::: Stored data
Transport in unclassified Sutterella (metagenomic species pangenome msp_1031)
Subsystem of Gut microbiome atlas model msp_1031, a genome-scale metabolic model of unclassified Sutterella (metagenomic species pangenome msp_1031). It holds 141 reactions.
The model file names no subsystems; reactions are grouped by the subsystem or pathway that their identifiers have in BiGG, VMH, KEGG or MetaCyc.

reaction | equation | compartment | EC | gene rule | PMID
t_Cl | Cl- [boundary] ⇌ Cl- [cytosol] | several | - | - | -
t_Sulfate | Sulfate [boundary] ⇌ Sulfate [cytosol] | several | - | - | -
t_Cu2+ | Cu2+ [boundary] ⇌ Cu2+ [cytosol] | several | - | - | -
t_Mg | Mg [boundary] ⇌ Mg [cytosol] | several | - | - | -
t_Ca2+ | Ca2+ [boundary] ⇌ Ca2+ [cytosol] | several | - | - | -
t_NH3 | NH3 [boundary] ⇌ NH3 [cytosol] | several | - | - | -
t_H2O | H2O [boundary] ⇌ H2O [cytosol] | several | - | - | -
t_Biomass | Biomass [boundary] ⇌ Biomass [cytosol] | several | - | - | -
t_D-Lactate | D-Lactate [boundary] ⇌ D-Lactate [cytosol] | several | - | - | -
t_Ethanol | Ethanol [boundary] ⇌ Ethanol [cytosol] | several | - | - | -
t_Formate | Formate [boundary] ⇌ Formate [cytosol] | several | - | - | -
t_H2 | H2 [boundary] ⇌ H2 [cytosol] | several | - | - | -
t_Nitrite | Nitrite [boundary] ⇌ Nitrite [cytosol] | several | - | - | -
t_Phosphate | Phosphate [boundary] ⇌ Phosphate [cytosol] | several | - | - | -
t_Propionate | Propionate [boundary] ⇌ Propionate [cytosol] | several | - | - | -
t_O2 | O2 [boundary] ⇌ O2 [cytosol] | several | - | - | -
t_D-Glucose | D-Glucose [boundary] ⇌ D-Glucose [cytosol] | several | - | - | -
t_CO2 | CO2 [boundary] ⇌ CO2 [cytosol] | several | - | - | -
t_Acetate | Acetate [boundary] ⇌ Acetate [cytosol] | several | - | - | -
t_Succinate | Succinate [boundary] ⇌ Succinate [cytosol] | several | - | - | -
t_(S,S)-2,3-Butanediol | (S,S)-2,3-Butanediol [boundary] ⇌ (S,S)-2,3-Butanediol [cytosol] | several | - | - | -
t_H2S | H2S [boundary] ⇌ H2S [cytosol] | several | - | - | -
t_Fe2 | Fe2+ [boundary] ⇌ Fe2+ [cytosol] | several | - | - | -
t_fe3 | fe3 [boundary] ⇌ fe3 [cytosol] | several | - | - | -
t_Acetaldehyde | Acetaldehyde [boundary] ⇌ Acetaldehyde [cytosol] | several | - | - | -
t_Adenosine | Adenosine [boundary] ⇌ Adenosine [cytosol] | several | - | - | -
t_Allantoin | Allantoin [boundary] ⇌ Allantoin [cytosol] | several | - | - | -
t_AMP | AMP [boundary] ⇌ AMP [cytosol] | several | - | - | -
t_Amylotriose | Amylotriose [boundary] ⇌ Amylotriose [cytosol] | several | - | - | -
t_BIOT | BIOT [boundary] ⇌ BIOT [cytosol] | several | - | - | -
t_Choline | Choline [boundary] ⇌ Choline [cytosol] | several | - | - | -
t_Cytidine | Cytidine [boundary] ⇌ Cytidine [cytosol] | several | - | - | -
t_Cytosine | Cytosine [boundary] ⇌ Cytosine [cytosol] | several | - | - | -
t_DAlanine | D-Alanine [boundary] ⇌ D-Alanine [cytosol] | several | - | - | -
t_Deoxyadenosine | Deoxyadenosine [boundary] ⇌ Deoxyadenosine [cytosol] | several | - | - | -
t_Deoxycytidine | Deoxycytidine [boundary] ⇌ Deoxycytidine [cytosol] | several | - | - | -
t_Deoxyguanosine | Deoxyguanosine [boundary] ⇌ Deoxyguanosine [cytosol] | several | - | - | -
t_Deoxyinosine | Deoxyinosine [boundary] ⇌ Deoxyinosine [cytosol] | several | - | - | -
t_Deoxyuridine | Deoxyuridine [boundary] ⇌ Deoxyuridine [cytosol] | several | - | - | -
t_DRibose | D-Ribose [boundary] ⇌ D-Ribose [cytosol] | several | - | - | -
t_Glycerol | Glycerol [boundary] ⇌ Glycerol [cytosol] | several | - | - | -
t_GSH | GSH [boundary] ⇌ GSH [cytosol] | several | - | - | -
t_Guanine | Guanine [boundary] ⇌ Guanine [cytosol] | several | - | - | -
t_H2S2O3 | H2S2O3 [boundary] ⇌ H2S2O3 [cytosol] | several | - | - | -
t_Heme | Heme [boundary] ⇌ Heme [cytosol] | several | - | - | -
t_Homocysteine | Homocysteine [boundary] ⇌ Homocysteine [cytosol] | several | - | - | -
t_HYXN | HYXN [boundary] ⇌ HYXN [cytosol] | several | - | - | -
t_Inosine | Inosine [boundary] ⇌ Inosine [cytosol] | several | - | - | -
t_LAlanine | L-Alanine [boundary] ⇌ L-Alanine [cytosol] | several | - | - | -
t_LArabinose | L-Arabinose [boundary] ⇌ L-Arabinose [cytosol] | several | - | - | -
t_LArginine | L-Arginine [boundary] ⇌ L-Arginine [cytosol] | several | - | - | -
t_LAsparagine | L-Asparagine [boundary] ⇌ L-Asparagine [cytosol] | several | - | - | -
t_LAspartate | L-Aspartate [boundary] ⇌ L-Aspartate [cytosol] | several | - | - | -
t_LCysteine | L-Cysteine [boundary] ⇌ L-Cysteine [cytosol] | several | - | - | -
t_LGlutamate | L-Glutamate [boundary] ⇌ L-Glutamate [cytosol] | several | - | - | -
t_LGlutamine | L-Glutamine [boundary] ⇌ L-Glutamine [cytosol] | several | - | - | -
t_LHistidine | L-Histidine [boundary] ⇌ L-Histidine [cytosol] | several | - | - | -
t_LInositol | L-Inositol [boundary] ⇌ L-Inositol [cytosol] | several | - | - | -
t_LIsoleucine | L-Isoleucine [boundary] ⇌ L-Isoleucine [cytosol] | several | - | - | -
t_LLeucine | L-Leucine [boundary] ⇌ L-Leucine [cytosol] | several | - | - | -
t_LLysine | L-Lysine [boundary] ⇌ L-Lysine [cytosol] | several | - | - | -
t_LMethionine | L-Methionine [boundary] ⇌ L-Methionine [cytosol] | several | - | - | -
t_LPhenylalanine | L-Phenylalanine [boundary] ⇌ L-Phenylalanine [cytosol] | several | - | - | -
t_LThreonine | L-Threonine [boundary] ⇌ L-Threonine [cytosol] | several | - | - | -
t_LTryptophan | L-Tryptophan [boundary] ⇌ L-Tryptophan [cytosol] | several | - | - | -
t_LTyrosine | L-Tyrosine [boundary] ⇌ L-Tyrosine [cytosol] | several | - | - | -
t_LValine | L-Valine [boundary] ⇌ L-Valine [cytosol] | several | - | - | -
t_Maltose | Maltose [boundary] ⇌ Maltose [cytosol] | several | - | - | -
t_Niacin | Niacin [boundary] ⇌ Niacin [cytosol] | several | - | - | -
t_Ornithine | Ornithine [boundary] ⇌ Ornithine [cytosol] | several | - | - | -
t_PPi | PPi [boundary] ⇌ PPi [cytosol] | several | - | - | -
t_Pyridoxol | Pyridoxol [boundary] ⇌ Pyridoxol [cytosol] | several | - | - | -
t_XAN | XAN [boundary] ⇌ XAN [cytosol] | several | - | - | -
t_5Deoxyadenosine | 5'-Deoxyadenosine [boundary] ⇌ 5'-Deoxyadenosine [cytosol] | several | - | - | -
t_Acetoacetate | Acetoacetate [boundary] ⇌ Acetoacetate [cytosol] | several | - | - | -
t_Carnosine | Carnosine [boundary] ⇌ Carnosine [cytosol] | several | - | - | -
t_CysGly | Cys-Gly [boundary] ⇌ Cys-Gly [cytosol] | several | - | - | -
t_Glycine | Glycine [boundary] ⇌ Glycine [cytosol] | several | - | - | -
t_Glycolaldehyde | Glycolaldehyde [boundary] ⇌ Glycolaldehyde [cytosol] | several | - | - | -
t_LProline | L-Proline [boundary] ⇌ L-Proline [cytosol] | several | - | - | -
t_Maltohexaose | Maltohexaose [boundary] ⇌ Maltohexaose [cytosol] | several | - | - | -
t_Methanol | Methanol [boundary] ⇌ Methanol [cytosol] | several | - | - | -
t_NAcetylDglucosamine | N-Acetyl-D-glucosamine [boundary] ⇌ N-Acetyl-D-glucosamine [cytosol] | several | - | - | -
t_PM | PM [boundary] ⇌ PM [cytosol] | several | - | - | -
t_Putrescine | Putrescine [boundary] ⇌ Putrescine [cytosol] | several | - | - | -
t_Pyridoxal | Pyridoxal [boundary] ⇌ Pyridoxal [cytosol] | several | - | - | -
t_Riboflavin | Riboflavin [boundary] ⇌ Riboflavin [cytosol] | several | - | - | -
t_Sorbitol | Sorbitol [boundary] ⇌ Sorbitol [cytosol] | several | - | - | -
t_Spermidine | Spermidine [boundary] ⇌ Spermidine [cytosol] | several | - | - | -
t_Sucrose | Sucrose [boundary] ⇌ Sucrose [cytosol] | several | - | - | -
t_Thiamin | Thiamin [boundary] ⇌ Thiamin [cytosol] | several | - | - | -
t_Uracil | Uracil [boundary] ⇌ Uracil [cytosol] | several | - | - | -
t_Uridine | Uridine [boundary] ⇌ Uridine [cytosol] | several | - | - | -
t_Mn2+ | Mn2+ [boundary] ⇌ Mn2+ [cytosol] | several | - | - | -
t_Fumarate | Fumarate [boundary] ⇌ Fumarate [cytosol] | several | - | - | -
t_Adenine | Adenine [boundary] ⇌ Adenine [cytosol] | several | - | - | -
Creatine biosynthesis in Monodelphis domestica

Class: Amine and polyamine biosynthesis. Proteins placed by automatic annotation (unreviewed entries).

Sub-pathway: creatine from L-arginine and glycine
Step 1 of 2: glycine amidinotransferase (EC 2.1.4.1). Genes: GATM (F6Z4H7)
  L-arginine + glycine = guanidinoacetate + L-ornithine [RHEA:13201]
  beta-alanine + L-arginine = 3-guanidinopropanoate + L-ornithine [RHEA:75943]
  4-aminobutanoate + L-arginine = 4-guanidinobutanoate + L-ornithine [RHEA:75939]
  taurine + L-arginine = taurocyamine + L-ornithine [RHEA:75947]

Not placed at a step:
Other members. Genes: GAMT (F7E7Y8)
Creatine biosynthesis in Ophiocordyceps unilateralis

Class: Amine and polyamine biosynthesis. Proteins placed by automatic annotation (unreviewed entries).

Other members. Genes: XA68_14724 (A0A2A9PMQ6)
Organism: Homo sapiens

Components:
1. PPP2R3A (Serine/threonine-protein phosphatase 2A regulatory subunit B'' subunit alpha, UniProt Q06190)
2. SFRP4 (Secreted frizzled-related protein 4, UniProt Q6FHJ7)
3. ZNF580 (Zinc finger protein 580, UniProt Q9UK33)

hu.MAP: huMAP3_00784.1
Evidence: machine learning method evidence used in automatic assertion (ECO:0008004)

Complex: Predicted complex PPP2R3A-SFRP4-ZNF580
Complex Portal accession: CPX-12849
::::::
Work task: Quote the records above from their first line through the line containing "t_Succinate | Succinate", both ends included.

Response to the task:
Transport in unclassified Sutterella (metagenomic species pangenome msp_1031)
Subsystem of Gut microbiome atlas model msp_1031, a genome-scale metabolic model of unclassified Sutterella (metagenomic species pangenome msp_1031). It holds 141 reactions.
The model file names no subsystems; reactions are grouped by the subsystem or pathway that their identifiers have in BiGG, VMH, KEGG or MetaCyc.

reaction | equation | compartment | EC | gene rule | PMID
t_Cl | Cl- [boundary] ⇌ Cl- [cytosol] | several | - | - | -
t_Sulfate | Sulfate [boundary] ⇌ Sulfate [cytosol] | several | - | - | -
t_Cu2+ | Cu2+ [boundary] ⇌ Cu2+ [cytosol] | several | - | - | -
t_Mg | Mg [boundary] ⇌ Mg [cytosol] | several | - | - | -
t_Ca2+ | Ca2+ [boundary] ⇌ Ca2+ [cytosol] | several | - | - | -
t_NH3 | NH3 [boundary] ⇌ NH3 [cytosol] | several | - | - | -
t_H2O | H2O [boundary] ⇌ H2O [cytosol] | several | - | - | -
t_Biomass | Biomass [boundary] ⇌ Biomass [cytosol] | several | - | - | -
t_D-Lactate | D-Lactate [boundary] ⇌ D-Lactate [cytosol] | several | - | - | -
t_Ethanol | Ethanol [boundary] ⇌ Ethanol [cytosol] | several | - | - | -
t_Formate | Formate [boundary] ⇌ Formate [cytosol] | several | - | - | -
t_H2 | H2 [boundary] ⇌ H2 [cytosol] | several | - | - | -
t_Nitrite | Nitrite [boundary] ⇌ Nitrite [cytosol] | several | - | - | -
t_Phosphate | Phosphate [boundary] ⇌ Phosphate [cytosol] | several | - | - | -
t_Propionate | Propionate [boundary] ⇌ Propionate [cytosol] | several | - | - | -
t_O2 | O2 [boundary] ⇌ O2 [cytosol] | several | - | - | -
t_D-Glucose | D-Glucose [boundary] ⇌ D-Glucose [cytosol] | several | - | - | -
t_CO2 | CO2 [boundary] ⇌ CO2 [cytosol] | several | - | - | -
t_Acetate | Acetate [boundary] ⇌ Acetate [cytosol] | several | - | - | -
t_Succinate | Succinate [boundary] ⇌ Succinate [cytosol] | several | - | - | -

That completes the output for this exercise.